(Provided data Opens)

1. AMID5, EC 3.5.1.4
   Acrylamide + H2O => Acrylate + NH3  (cytosol)
   Genes: KAJ8691825.1 or KAJ8701513.1 or KAJ8702300.1 or KAJ8702301.1
Subsystem: Styrene degradation

1. (S)-3-Hydroxybutanoyl-CoA:NADP+ oxidoreductase, EC 1.1.1.157, 1.1.1.36
   3-Hydroxybutanoyl-CoA + NADP <=> NADPH + H+ + Acetoacetyl-CoA  (cytosol)
   Genes: KAJ8697166.1
Subsystem: acetyl-CoA fermentation to butanoate II

1. 1-hydroxy-2-naphthoate,NADH:oxygen oxidoreductase (2-hydroxylating, decarboxylating), EC 1.14.13.1, 1.14.13.135
   1-Hydroxy-2-naphthoate + NADH + O2 + 2 H+ => 1,2-Naphthalenediol + H2O + NAD + CO2  (cytosol)
   Genes: KAJ8689035.1 or KAJ8691791.1 or KAJ8695670.1 or KAJ8696388.1 or KAJ8702122.1
Subsystem: Polycyclic aromatic hydrocarbon degradation

1. 3-Methylbutanol:NAD(P) oxidoreductase, EC 1.1.1.1, 1.1.1.265
   Isoamyl alcohol + NAD <=> 3-Methylbutanal + NADH + H+  (cytosol)
   Genes: KAJ8693668.1 or KAJ8699141.1 or KAJ8699142.1
2. 4-Methyl-2-oxopentanoate decarboxylase, EC 4.1.1.1
   H+ + 4MOP => CO2 + 3-Methylbutanal  (cytosol)
   Genes: KAJ8691499.1
Subsystem: L-leucine degradation III

1. Aldehyde:NAD+ oxidoreductase, EC 1.2.1.3
   Perillaldehyde + H2O + NAD <=> Perillic acid + NADH + 2 H+  (cytosol)
   Genes: KAJ8689677.1 or KAJ8689691.1 or KAJ8689692.1 or KAJ8693843.1 or KAJ8696414.1 or KAJ8696415.1 or KAJ8698209.1
Subsystem: Limonene and pinene degradation

1. cocaine benzoylhydrolase, EC 3.1.1.1, 3.1.1.84
   Cocaine + H2O <=> Methyl ecgonine + H+ + Benzoate  (cytosol)
   Genes: KAJ8688757.1
Subsystem: Tropane, piperidine and pyridine alkaloid biosynthesis

1. alpha,alpha-trehalose:phosphate alpha-D-glucosyltransferase, EC 2.4.1.231
   D-Glucose + Glucose-1-phosphate => TRHL + Phosphate  (cytosol)
   Genes: KAJ8700301.1
2. alpha,alpha-trehalose:phosphate alpha-D-glucosyltransferase, EC 2.4.1.231
   Glucose-1-phosphate + ALPHA-D-GLUCOSE => Phosphate + TRHL  (cytosol)
   Genes: KAJ8700301.1
Subsystem: trehalose degradation V

1. (5-L-glutamyl)-peptide:taurine 5-glutamyltransferase, EC 2.3.2.2
   Taurine + (5-L-Glutamyl)-peptide => 5-Glutamyl-taurine + Peptide  (cytosol)
   Genes: KAJ8696190.1 or KAJ8702418.1
Subsystem: Taurine and hypotaurine metabolism

1. 1,4-alpha-D-Glucan:orthophosphate alpha-D-glucosyltransferase, EC 2.4.1.1, 2.4.1.30, 2.4.1.333
   Phosphate => Glucose-1-phosphate  (cytosol)
   Genes: KAJ8690782.1
Subsystem: starch degradation III

1. Polyphosphate phosphohydrolase, EC 3.1.3.-, 3.1.3.12, 3.1.3.24
   H2O => Phosphate  (cytosol)
   Genes: KAJ8691012.1 or KAJ8691652.1 or KAJ8691653.1 or KAJ8691682.1 or KAJ8695379.1
Subsystem: polyphosphate metabolism

1. S-Adenosyl-L-methionine:protein-C-terminal-S-farnesyl-L-cysteine O-methyltransferase, EC 2.1.1.100
   Protein C-terminal S-farnesyl-L-cysteine + S-Adenosyl-L-methionine => Protein C-terminal S-farnesyl-L-cysteine methyl ester + S-Adenosyl-homocysteine  (cytosol)
   Genes: KAJ8696442.1
2. farnesyl-diphosphate:protein-cysteine farnesyltransferase, EC 2.5.1.58
   Farnesyldiphosphate + Protein C-terminal CAAX => S-Farnesyl protein + PPi + H+  (cytosol)
   Genes: KAJ8692083.1
Subsystem: Terpenoid backbone biosynthesis

1. spermidine:NAD+ oxidoreductase, EC 2.5.1.46
   NAD + Spermidine <=> Dehydrospermidine + NADH + H+  (cytosol)
   Genes: KAJ8697909.1
Subsystem: hypusine biosynthesis

1. lycopene hydro-lyase (1-hydroxy-1,2-dihydrolycopene-forming), EC 2.4.1.8, 3.2.1.20, 4.2.1.131
   gamma-Carotene + H2O <=> 1'-Hydroxy-gamma-carotene  (cytosol)
   Genes: KAJ8699131.1 or KAJ8703301.1
Subsystem: Carotenoid biosynthesis

1. rxn07456, EC 6.3.4.16, 6.3.5.5
   2 ATP + NH3 + H2CO3 => 2 ADP + Phosphate + 2 H+ + Carbamoylphosphate  (cytosol)
   Genes: KAJ8689104.1 or KAJ8689105.1 or KAJ8694371.1 or KAJ8694548.1
Subsystem: UREA CYCLE

1. 2-Oxoglutarate dehydrogenase complex, EC 1.2.1.M9, 1.2.4.2, 1.8.1.4
   NAD + CoA + 2-Oxoglutarate <=> NADH + CO2 + Succinyl-CoA  (cytosol)
   Genes: KAJ8693751.1
Subsystem: superpathway of cytosolic glycolysis (plants), pyruvate dehydrogenase and TCA cycle

1. S-methylmethionine homocysteine transmethylase, EC 2.1.1.10
   S-Methyl-L-methionine + Homocysteine => 2 L-Methionine + H+  (cytosol)
   Genes: KAJ8695885.1
Subsystem: L-methionine salvage from L-homocysteine

1. D-lactate dehydrogenase, EC 1.1.-.-, 1.1.2.4, 1.1.5.-
   D-Lactate + Ubiquinone-8 => Pyruvate + Ubiquinol-8  (cytosol)
   Genes: KAJ8702795.1
2. Gre2, EC 1.1.1.283
   2-hydroxypropanal + NADP <=> NADPH + H+ + 2-Oxopropanal  (cytosol)
   Genes: KAJ8698685.1 or KAJ8698686.1
Subsystem: superpathway of methylglyoxal degradation

1. fatty-acid--CoA ligase (decanoate), peroxisomal, EC 6.2.1.3
   Decanoate + ATP + CoA => PPi + AMP + H+ + Decanoyl-CoA  (cytosol)
   Genes: KAJ8690565.1
2. decanoyl-CoA dehydrogenase, EC 1.3.8.7
   H+ + Decanoyl-CoA + ETF-Oxidized => (2E)-Decenoyl-CoA + ETF-Reduced  (cytosol)
   Genes: KAJ8692632.1
Subsystem: fatty acid salvage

(Provided data Closes)

§ **What to produce**: None of the records may be skipped; each is to be repeated exactly.

§ **Written reply**:
1. AMID5, EC 3.5.1.4
   Acrylamide + H2O => Acrylate + NH3  (cytosol)
   Genes: KAJ8691825.1 or KAJ8701513.1 or KAJ8702300.1 or KAJ8702301.1
Subsystem: Styrene degradation

1. (S)-3-Hydroxybutanoyl-CoA:NADP+ oxidoreductase, EC 1.1.1.157, 1.1.1.36
   3-Hydroxybutanoyl-CoA + NADP <=> NADPH + H+ + Acetoacetyl-CoA  (cytosol)
   Genes: KAJ8697166.1
Subsystem: acetyl-CoA fermentation to butanoate II

1. 1-hydroxy-2-naphthoate,NADH:oxygen oxidoreductase (2-hydroxylating, decarboxylating), EC 1.14.13.1, 1.14.13.135
   1-Hydroxy-2-naphthoate + NADH + O2 + 2 H+ => 1,2-Naphthalenediol + H2O + NAD + CO2  (cytosol)
   Genes: KAJ8689035.1 or KAJ8691791.1 or KAJ8695670.1 or KAJ8696388.1 or KAJ8702122.1
Subsystem: Polycyclic aromatic hydrocarbon degradation

1. 3-Methylbutanol:NAD(P) oxidoreductase, EC 1.1.1.1, 1.1.1.265
   Isoamyl alcohol + NAD <=> 3-Methylbutanal + NADH + H+  (cytosol)
   Genes: KAJ8693668.1 or KAJ8699141.1 or KAJ8699142.1
2. 4-Methyl-2-oxopentanoate decarboxylase, EC 4.1.1.1
   H+ + 4MOP => CO2 + 3-Methylbutanal  (cytosol)
   Genes: KAJ8691499.1
Subsystem: L-leucine degradation III

1. Aldehyde:NAD+ oxidoreductase, EC 1.2.1.3
   Perillaldehyde + H2O + NAD <=> Perillic acid + NADH + 2 H+  (cytosol)
   Genes: KAJ8689677.1 or KAJ8689691.1 or KAJ8689692.1 or KAJ8693843.1 or KAJ8696414.1 or KAJ8696415.1 or KAJ8698209.1
Subsystem: Limonene and pinene degradation

1. cocaine benzoylhydrolase, EC 3.1.1.1, 3.1.1.84
   Cocaine + H2O <=> Methyl ecgonine + H+ + Benzoate  (cytosol)
   Genes: KAJ8688757.1
Subsystem: Tropane, piperidine and pyridine alkaloid biosynthesis

1. alpha,alpha-trehalose:phosphate alpha-D-glucosyltransferase, EC 2.4.1.231
   D-Glucose + Glucose-1-phosphate => TRHL + Phosphate  (cytosol)
   Genes: KAJ8700301.1
2. alpha,alpha-trehalose:phosphate alpha-D-glucosyltransferase, EC 2.4.1.231
   Glucose-1-phosphate + ALPHA-D-GLUCOSE => Phosphate + TRHL  (cytosol)
   Genes: KAJ8700301.1
Subsystem: trehalose degradation V

1. (5-L-glutamyl)-peptide:taurine 5-glutamyltransferase, EC 2.3.2.2
   Taurine + (5-L-Glutamyl)-peptide => 5-Glutamyl-taurine + Peptide  (cytosol)
   Genes: KAJ8696190.1 or KAJ8702418.1
Subsystem: Taurine and hypotaurine metabolism

1. 1,4-alpha-D-Glucan:orthophosphate alpha-D-glucosyltransferase, EC 2.4.1.1, 2.4.1.30, 2.4.1.333
   Phosphate => Glucose-1-phosphate  (cytosol)
   Genes: KAJ8690782.1
Subsystem: starch degradation III

1. Polyphosphate phosphohydrolase, EC 3.1.3.-, 3.1.3.12, 3.1.3.24
   H2O => Phosphate  (cytosol)
   Genes: KAJ8691012.1 or KAJ8691652.1 or KAJ8691653.1 or KAJ8691682.1 or KAJ8695379.1
Subsystem: polyphosphate metabolism

1. S-Adenosyl-L-methionine:protein-C-terminal-S-farnesyl-L-cysteine O-methyltransferase, EC 2.1.1.100
   Protein C-terminal S-farnesyl-L-cysteine + S-Adenosyl-L-methionine => Protein C-terminal S-farnesyl-L-cysteine methyl ester + S-Adenosyl-homocysteine  (cytosol)
   Genes: KAJ8696442.1
2. farnesyl-diphosphate:protein-cysteine farnesyltransferase, EC 2.5.1.58
   Farnesyldiphosphate + Protein C-terminal CAAX => S-Farnesyl protein + PPi + H+  (cytosol)
   Genes: KAJ8692083.1
Subsystem: Terpenoid backbone biosynthesis

1. spermidine:NAD+ oxidoreductase, EC 2.5.1.46
   NAD + Spermidine <=> Dehydrospermidine + NADH + H+  (cytosol)
   Genes: KAJ8697909.1
Subsystem: hypusine biosynthesis

1. lycopene hydro-lyase (1-hydroxy-1,2-dihydrolycopene-forming), EC 2.4.1.8, 3.2.1.20, 4.2.1.131
   gamma-Carotene + H2O <=> 1'-Hydroxy-gamma-carotene  (cytosol)
   Genes: KAJ8699131.1 or KAJ8703301.1
Subsystem: Carotenoid biosynthesis

1. rxn07456, EC 6.3.4.16, 6.3.5.5
   2 ATP + NH3 + H2CO3 => 2 ADP + Phosphate + 2 H+ + Carbamoylphosphate  (cytosol)
   Genes: KAJ8689104.1 or KAJ8689105.1 or KAJ8694371.1 or KAJ8694548.1
Subsystem: UREA CYCLE

1. 2-Oxoglutarate dehydrogenase complex, EC 1.2.1.M9, 1.2.4.2, 1.8.1.4
   NAD + CoA + 2-Oxoglutarate <=> NADH + CO2 + Succinyl-CoA  (cytosol)
   Genes: KAJ8693751.1
Subsystem: superpathway of cytosolic glycolysis (plants), pyruvate dehydrogenase and TCA cycle

1. S-methylmethionine homocysteine transmethylase, EC 2.1.1.10
   S-Methyl-L-methionine + Homocysteine => 2 L-Methionine + H+  (cytosol)
   Genes: KAJ8695885.1
Subsystem: L-methionine salvage from L-homocysteine

1. D-lactate dehydrogenase, EC 1.1.-.-, 1.1.2.4, 1.1.5.-
   D-Lactate + Ubiquinone-8 => Pyruvate + Ubiquinol-8  (cytosol)
   Genes: KAJ8702795.1
2. Gre2, EC 1.1.1.283
   2-hydroxypropanal + NADP <=> NADPH + H+ + 2-Oxopropanal  (cytosol)
   Genes: KAJ8698685.1 or KAJ8698686.1
Subsystem: superpathway of methylglyoxal degradation

1. fatty-acid--CoA ligase (decanoate), peroxisomal, EC 6.2.1.3
   Decanoate + ATP + CoA => PPi + AMP + H+ + Decanoyl-CoA  (cytosol)
   Genes: KAJ8690565.1
2. decanoyl-CoA dehydrogenase, EC 1.3.8.7
   H+ + Decanoyl-CoA + ETF-Oxidized => (2E)-Decenoyl-CoA + ETF-Reduced  (cytosol)
   Genes: KAJ8692632.1
Subsystem: fatty acid salvage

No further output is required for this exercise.